SweepSouth was founded in Cape Town but has since expanded to Johannesburg, Pretoria and Durban. Furthermore, the entrepreneurial couple received additional funding of R10 million in 2016. One such hypothesis that they tested was where to place the sign-up form when customers visit their webpage. They questioned whether it would be most effective at the top of the webpage, as a first contact, or at the bottom requiring the customer to scroll down through the content before entering their details into the system. Other companies such as Google, Twitter, Amazon and eBay use the same constant data gathering process from small scale experiments to refine their processes and stay ahead of current trends. Looking at the example of SweepSouth, experimentation shows itself to be beneficial not only to large multinationals like Google, Amazon and eBay but also to startups.

Even negative feedback is positive feedback

Using experiments, decisions can be based on facts rather than ‘gut feelings’ and assumptions. The insights gained by evaluating the results of the experiments can be fed back into the business to adjust new programmes and marketing strategies, better align targets, increase profits and improve user experience. Starting with small goal-driven targets and then actively collecting more variables to answer ever-growing business questions helps to refine strategic changes prior to the full-scale implementation of a new strategy. Making mistakes is an important part of idea generation, but experiments help to avoid situations like that of J. C Penney by encouraging an atmosphere of pre-emptive and controlled trial and error. Making mistakes in a controlled environment and on a small scale is the key to minimising any risks related to implementing strategies when the results are uncertain and the costs are high.

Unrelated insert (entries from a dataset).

Porphyrin and chlorophyll metabolism in Yarrowia lipolytica
Subsystem of Genome-scale model of Yarrowia lipolytica W29 (yhong075-sketch/iyali26_gem), a genome-scale metabolic model of Yarrowia lipolytica. It holds 13 reactions and 14 genes.

reaction | equation | compartment | EC | gene rule | PMID
5-aminolevulinate synthase | L-glycine + succinyl-CoA → CO2 + CoA + 5-aminolevulinate | mitochondria | 2.3.1.37 | COBRAProtein62 | -
porphobilinogen synthase | 2 5-aminolevulinate → 2 H2O + porphobilinogen | cytoplasm | 4.2.1.24 | YALI1_F27686g | -
hydroxymethylbilane synthase | H2O + 4 porphobilinogen → 4 ammonium + preuroporphyrinogen + 8 H+_p+1 | cytoplasm | 2.5.1.61 | COBRAProtein436 | -
coproporphyrinogen oxidase (O2 required) | 4 H+_p+1 + oxygen + coproporphyrinogen III → 2 H2O + 2 CO2 + protoporphyrinogen | cytoplasm | 1.3.3.3 | YALI1_E35410g | -
sirohydrochlorin dehydrogenase | NAD + precorrin-2 + 7 H+_p+1 → NADH + sirohydrochlorin | cytoplasm | 1.3.1.76 | COBRAProtein621 | -
sirohydrochlorin ferrochetalase | sirohydrochlorin + iron_Fe → 3 H+_p+1 + siroheme | cytoplasm | 4.99.1.4 | COBRAProtein621 | -
uroporphyrinogen-III synthase | preuroporphyrinogen + 8 H+_p+1 → H2O + uroporphyrinogen III | cytoplasm | 4.2.1.75 | YALI1_F13039g | -
uroporphyrinogen decarboxylase (uroporphyrinogen III) | uroporphyrinogen III → 4 H+_p+1 + 4 CO2 + coproporphyrinogen III | cytoplasm | 4.1.1.37 | YALI1_C02391g | -
uroporphyrinogen methyltransferase | 2 S-adenosyl-L-methionine + uroporphyrinogen III → 9 H+_p+1 + 2 S-adenosyl-L-homocysteine + precorrin-2 | cytoplasm | 2.1.1.107 | COBRAProtein660 | -
protoporphyrinogen oxidase | 3 oxygen + 2 protoporphyrinogen → 6 H2O + 2 protoporphyrin | mitochondria | 1.3.3.4 | YALI1_D30196g | -
ferrochelatase | iron_Fe + protoporphyrin → 2 H+_p+1 + ferroheme b | mitochondria | 4.99.1.1, 4.98.1.1 | YALI1_F25924g | -
Heme O synthase | H2O + ferroheme b + farnesyl diphosphate + 5 H+_p+1 → diphosphate + heme o | mitochondria | 2.5.1.-, 2.5.1.141 | COBRAProtein413 | -
heme O monooxygenase | NADH + oxygen + heme o → H2O + NAD + heme a + 2 H+_p+1 | mitochondria | 1.18.1.6 | YALI1_B19490g and YALI1_F32002g and YALI1_B03314g | -
# Cardiolipin Biosynthesis CL(14:1(9Z)/15:1(9Z)/16:1(9Z)/27:1(9Z)) (PW010965)

Organism: Saccharomyces cerevisiae S288C
Source: YMDB

## Reactions of these enzymes among the pathway's metabolites
1. PA(14:1(9Z)/15:1(9Z)) + Hydrogen Ion + Cytidine triphosphate => Pyrophosphate + CDP-DG(14:1(9Z)/15:1(9Z)); enzyme: Phosphatidate cytidylyltransferase (CDS1), Phosphatidate cytidylyltransferase, mitochondrial (TAM41)
2. CDP-DG(14:1(9Z)/15:1(9Z)) + Glycerol 3-phosphate => PGP(16:0/16:0) + Hydrogen Ion + Cytidine monophosphate; enzyme: CDP-diacylglycerol--glycerol-3-phosphate 3-phosphatidyltransferase (PGS1)
3. PGP(16:0/16:0) + water => phosphate + PG(16:0/16:0); enzyme: Phosphatidylglycerophosphatase GEP4, mitochondrial (GEP4)
4. PG(16:0/16:0) + CDP-DG(16:1(9Z)/27:1(9Z)) => Cytidine monophosphate + Hydrogen Ion + CL(14:1(9Z)/15:1(9Z)/16:1(9Z)/27:1(9Z)); enzyme: Cardiolipin synthase (CRD1)
5. CL(14:1(9Z)/15:1(9Z)/16:1(9Z)/27:1(9Z)) => 1-MLCL(0:0/14:1(9Z)/15:1(9Z)/16:1(9Z)); enzyme: Cld1p (N1P9W4)
6. 2-MLCL(14:1(9Z)/15:1(9Z)/16:1(9Z)/0:0) => CL(14:1(9Z)/15:1(9Z)/16:1(9Z)/27:1(9Z)); enzyme: Taz1p (N1NWI7)

## Proteins
Probable 1-acyl-sn-glycerol-3-phosphate acyltransferase (SLC1, YDL052C, P33333); Glycerol-3-phosphate O-acyltransferase 1 (GPT1, YBL011W, P32784); Glycerol-3-phosphate O-acyltransferase 2 (GPT2, YKR067W, P36148); Lysophospholipid acyltransferase (ALE1, YOR175C, Q08548); CDP-diacylglycerol--glycerol-3-phosphate 3-phosphatidyltransferase (PGS1, YCL004W, P25578); Phosphatidate cytidylyltransferase (CDS1, YBR029C, P38221); Cardiolipin synthase (CRD1, YDL142C, Q07560); Lipase 5 (TGL5, YOR081C, Q12043); Lipase 4 (TGL4, YKR089C, P36165); Phosphatidylglycerophosphatase GEP4, mitochondrial (GEP4, YHR100C, P38812); Taz1p (N1NWI7); Cld1p (N1P9W4); Mitochondrial distribution and morphology protein 35 (MDM35, YKL053C-A, O60200); Mitochondrial distribution and morphology protein 10 (MDM10, YAL010C, P18409); Maintenance of mitochondrial morphology protein 1 (MMM1, YLL006W, P41800); Mitochondrial distribution and morphology protein 34 (MDM34, YGL219C, P53083); Phosphatidate cytidylyltransferase, mitochondrial (TAM41, YGR046W, P53230); Protein UPS1, mitochondrial (UPS1, YLR193C, Q05776); Lysophosphatidic acid:oleoyl-CoA acyltransferase 1 (LOA1, YPR139C, Q06508); Mitochondrial distribution and morphology protein 12 (MDM12, YOL009C, Q92328)

## Metabolites
Coenzyme A; Glycerol 3-phosphate; Pyrophosphate; LPA(16:0/0:0); Cytidine triphosphate; Palmityl-CoA; Dihydroxyacetone phosphate; Cytidine monophosphate; NADPH; NADP; hexadec-2-enoyl-CoA; palmitoyl-CoA; hydron; water; phosphate; PA(16:0/16:1(9Z)); CL(14:1(9Z)/15:1(9Z)/16:1(9Z)/27:1(9Z)); 1-MLCL(0:0/14:1(9Z)/15:1(9Z)/16:1(9Z)); 2-MLCL(14:1(9Z)/15:1(9Z)/16:1(9Z)/0:0); CDP-DG(14:1(9Z)/15:1(9Z)); CDP-DG(16:1(9Z)/27:1(9Z)); PA(14:1(9Z)/15:1(9Z)); PGP(16:0/16:0); PG(16:0/16:0); Glycerone phosphate
AGORA2 Bacteroides vulgatus ERR1022358: Pentose phosphate pathway
Organism: Bacteroides vulgatus ERR1022358
20 reactions and 21 genes.

1. Deoxyribokinase (DRBK), EC 2.7.1.15
   ATP + 2-deoxy-D-ribose → 2-deoxy-D-ribose 5-phosphate(2-) + ADP + H+  (cytosol)
   Genes: ERR1022358.contigs.RAST.CDS.54
   Rhea 30874; KEGG R02750; MetaNetX MNXR97781

2. 2-Deoxy-D-ribose-5-phosphate acetaldehyde-lyase (DRPAr), EC 4.1.2.4
   2-deoxy-D-ribose 5-phosphate(2-) ⇌ Acetaldehyde + Glyceraldehyde 3-phosphate  (cytosol)
   Genes: ERR1022358.contigs.RAST.CDS.3503
   MetaNetX MNXR50871

3. Transaldolase (TALA), EC 2.2.1.2
   Glyceraldehyde 3-phosphate + Sedoheptulose 7-phosphate ⇌ D-Erythrose 4-phosphate + D-Fructose 6-phosphate  (cytosol)
   Genes: ERR1022358.contigs.RAST.CDS.2051
   KEGG R01827; MetaNetX MNXR104715

4. Sedoheptulose 1,7-bisphosphate D-glyceraldehyde-3-phosphate-lyase (FBA3), EC 4.1.2.13
   Sedoheptulose 1,7-bisphosphate ⇌ Dihydroxyacetone phosphate + D-Erythrose 4-phosphate  (cytosol)
   Genes: ERR1022358.contigs.RAST.CDS.3945 or (ERR1022358.contigs.RAST.CDS.2643 or ERR1022358.contigs.RAST.CDS.2782)
   MetaNetX MNXR2186

5. Transketolase (TKT2), EC 2.2.1.1
   D-Erythrose 4-phosphate + D-xylulose 5-phosphate(2-) ⇌ D-Fructose 6-phosphate + Glyceraldehyde 3-phosphate  (cytosol)
   Genes: ERR1022358.contigs.RAST.CDS.2911 or ERR1022358.contigs.RAST.CDS.1729 or ERR1022358.contigs.RAST.CDS.1728
   KEGG R01830; MetaNetX MNXR104869

6. Transketolase (TKT1), EC 2.2.1.1
   alpha-D-Ribose 5-phosphate + D-xylulose 5-phosphate(2-) ⇌ Glyceraldehyde 3-phosphate + Sedoheptulose 7-phosphate  (cytosol)
   Genes: ERR1022358.contigs.RAST.CDS.2911 or ERR1022358.contigs.RAST.CDS.1729 or ERR1022358.contigs.RAST.CDS.1728
   MetaNetX MNXR104868

7. ATPSedoheptulose 7-phosphate 1-phosphotransferase (PFK_3), EC 2.7.1.11
   ATP + Sedoheptulose 7-phosphate → ADP + H+ + Sedoheptulose 1,7-bisphosphate  (cytosol)
   Genes: ERR1022358.contigs.RAST.CDS.4324 or ERR1022358.contigs.RAST.CDS.2600 or ERR1022358.contigs.RAST.CDS.2563 or ERR1022358.contigs.RAST.CDS.2786
   MetaNetX MNXR4174

8. 2-dehydro-3-deoxy-phosphogluconate aldolase (EDA), EC 4.1.2.14
   2-Dehydro-3-deoxy-D-gluconate 6-phosphate → Glyceraldehyde 3-phosphate + Pyruvate  (cytosol)

9. beta-D-Glucose-6-phosphateNADP+ 1-oxoreductase (G6PBDH), EC 1.1.1.49
   beta-D-glucose 6-phosphate + NADP+ ⇌ 6-phospho-D-glucono-1,5-lactone + H+ + NADPH  (cytosol)
   Genes: ERR1022358.contigs.RAST.CDS.1221
   MetaNetX MNXR2456

10. 6-Phosphogluconolactonase (PGL), EC 3.1.1.31
   6-phospho-D-glucono-1,5-lactone + H2O → 6-Phospho-D-gluconate + H+  (cytosol)
   Genes: ERR1022358.contigs.RAST.CDS.1220
   Rhea 12559; KEGG R02035; MetaNetX MNXR102539

11. Phosphogluconate Dehydrogenase (GND), EC 1.1.1.351, 1.1.1.44
   6-Phospho-D-gluconate + NADP+ → CO2 + NADPH + D-ribulose 5-phosphate(2-)  (cytosol)
   Genes: ERR1022358.contigs.RAST.CDS.1222
   Rhea 10119; KEGG R01528; MetaNetX MNXR100389

12. Ribulose 5-Phosphate 3-Epimerase (RPE), EC 5.1.3.1
   D-ribulose 5-phosphate(2-) ⇌ D-xylulose 5-phosphate(2-)  (cytosol)
   Genes: ERR1022358.contigs.RAST.CDS.2212
   KEGG R01529; MetaNetX MNXR104083

13. Ribose-5-Phosphate Isomerase (RPI), EC 5.3.1.6
   alpha-D-Ribose 5-phosphate ⇌ D-ribulose 5-phosphate(2-)  (cytosol)
   Genes: ERR1022358.contigs.RAST.CDS.2912
   MetaNetX MNXR104084

14. phosphogluconate dehydrogenase, NAD-dependent (GND2)
   6-Phospho-D-gluconate + NAD+ → CO2 + NADH + D-ribulose 5-phosphate(2-)  (cytosol)
   Genes: ERR1022358.contigs.RAST.CDS.1222
   MetaNetX MNXR22552

15. glucose 6-phosphate dehydrogenase (G6PDH2)
   D-Glucose 6-phosphate + NADP+ → 6-phospho-D-glucono-1,5-lactone + H+ + NADPH  (cytosol)
   Genes: ERR1022358.contigs.RAST.CDS.1221

16. Ribokinase (RBK), EC 2.7.1.15
   ATP + D-ribose → ADP + H+ + alpha-D-Ribose 5-phosphate  (cytosol)
   Genes: ERR1022358.contigs.RAST.CDS.54
   MetaNetX MNXR103431

17. Phosphoribosylpyrophosphate Synthetase (PRPPS), EC 2.7.6.1
   ATP + alpha-D-Ribose 5-phosphate ⇌ AMP + H+ + 5-Phospho-alpha-D-ribose 1-diphosphate  (cytosol)
   Genes: ERR1022358.contigs.RAST.CDS.213
   MetaNetX MNXR103215

18. D-Ribulokinase (RBK_D), EC 2.7.1.47
   ATP + D-ribulose → ADP + H+ + D-ribulose 5-phosphate(2-)  (cytosol)
   Genes: ERR1022358.contigs.RAST.CDS.2910

19. L-ribulokinase (L-ribulose) (RBK_L1), EC 2.7.1.16
   ATP + L-Ribulose → ADP + H+ + L-Ribulose 5-phosphate  (cytosol)
   Genes: ERR1022358.contigs.RAST.CDS.2910
   MetaNetX MNXR5448

20. Xylulokinase (XYLK), EC 2.7.1.17
   ATP + D-xylulose → ADP + H+ + D-xylulose 5-phosphate(2-)  (cytosol)
   Genes: ERR1022358.contigs.RAST.CDS.2983
   KEGG R01639; MetaNetX MNXR105255

Genes: ERR1022358.contigs.RAST.CDS.54, ERR1022358.contigs.RAST.CDS.3503, ERR1022358.contigs.RAST.CDS.3945, ERR1022358.contigs.RAST.CDS.2643, ERR1022358.contigs.RAST.CDS.2782, ERR1022358.contigs.RAST.CDS.1221, ERR1022358.contigs.RAST.CDS.1222, ERR1022358.contigs.RAST.CDS.4324, ERR1022358.contigs.RAST.CDS.2600, ERR1022358.contigs.RAST.CDS.2563, ERR1022358.contigs.RAST.CDS.2786, ERR1022358.contigs.RAST.CDS.1220, ERR1022358.contigs.RAST.CDS.213, ERR1022358.contigs.RAST.CDS.2910, ERR1022358.contigs.RAST.CDS.2212, ERR1022358.contigs.RAST.CDS.2912, ERR1022358.contigs.RAST.CDS.2051, ERR1022358.contigs.RAST.CDS.2911, ERR1022358.contigs.RAST.CDS.1729, ERR1022358.contigs.RAST.CDS.1728, ERR1022358.contigs.RAST.CDS.2983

American convenience store chain, Wawa, wanted to add a flatbread breakfast - which had previously received positive feedback in spot tests - as a fixed menu item. After performing rigorous experiments, however, they found that by adding this option they would lose profits from the other options on the menu. The idea was killed immediately before it could be implemented . The process of experimentation may reject many more ideas than it ends up generating, but it is worth the time and money. What is gained is the confidence that a winning strategy will eventually emerge. Running on going experiments allows a company to gain knowledge that can inform their future decisions by providing constant feedback on what works and what doesn’t.

Rather be safe than sorry

The collection and diversity of insightful data gleaned from business experiments helps companies adapt to an ever-changing and uncertain market environment. Innovative changes are not something that should be left strictly up to intuition because humans make mistakes. Decision-makers can be led down the wrong path by misreading customers and allowing over-confidence to bias their decisions. Often uninformed ideas - that at first excite and look as if they will achieve positive change - can end up being costly failures.

Experiments challenge conventional wisdom through rigorous methodology that provides the confidence to make smart business decisions. Two facts are clear: it is better to be safe than sorry and it is vital to stay ahead of competitors while encouraging growth. Invaluable insight is to be gained at every available opportunity.